La Grecia di oggi è in una situazione peggiore di quella dell’Argentina del 2001, come mostra la tabella (1). Nel caso della Grecia abbiamo la condivisione effettiva della moneta con altri paesi, nel caso dell’Argentina avevamo un ancoraggio con il dollaro.
 
  Debito pubblico Deficit pubblico Deficit estero Valuta
Argentina 62 6,4 1,7 dollaro
Grecia 114 12,7 11,2 euro
  % Pil % Pil % Pil  

 

Per stabilizzare il debito la Grecia dovrebbe varare una correzione del bilancio pubblico nell’ordine del 13% – da un deficit prima di pagare gli interessi del 4% a un surplus del 9%. Un numero che non si è mai visto. Soprattutto in un contesto di crescita anemica e con tensioni sociali.

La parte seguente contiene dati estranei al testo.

Photosystem I in Rhodoferax ferrireducens T118 DSM 15236

Genome GCF_000013605.1 (Betaproteobacteria); 1 of 17 orthologous groups present.

- Ycf37, Photosystem I assembly protein Ycf37, contains TPR repeats (COG5714): RFER_RS06775 (WP_011463650.1, 344 aa)
Not found in this genome: PsaA (COG5701), PsaB (COG5702), PsaC (COG5703), PsaD (COG5704), PsaE (COG5705), PsaF (COG5706), PsaI (COG5707), PsaJ (COG5708), PsaK (COG5709), PsaL (COG5710), PsaM (COG5711), Ycf4 (COG5712), Ycf3 (COG5713), Ycf33 (COG5715), LHCA5 (COG5743), PsaX (COG5745)
Organism: Periweissella cryptocerci. Proteins placed by automatic annotation (unreviewed entries).

Member: D-ribitol-5-phosphate cytidylyltransferase (EC 2.7.7.40). Genes: tarI (EQG49_03575, A0A4P6YSJ2)
  D-ribitol 5-phosphate + CTP + H(+) = CDP-L-ribitol + diphosphate [RHEA:12456]

Pathway: poly(ribitol phosphate) teichoic acid biosynthesis (cell wall biogenesis) in Periweissella cryptocerci.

Dunque? Fino a oggi ha funzionato il sistema di finanziamento dei deficit greci: le banche commerciali comprano il debito pubblico dei paesi «cicala» come la Grecia e incassano il 6% di rendimento. Si indebitano con la Banca Centrale Europea all’1% dando in garanzia i titoli dei paesi «cicala», che la Banca Centrale accetta. Intanto che pagano l’1% come oneri passivi, incassano il 6% come interessi attivi. Possono, volendo, comprare ancora i titoli dei paesi «cicala», e via così. Questa «catena di Sant’Antonio» – per i colti, questo «schema Ponzi» – giustamente preoccupa. Si noti che non giocano a catena solo le banche commerciali greche, ma anche le altre.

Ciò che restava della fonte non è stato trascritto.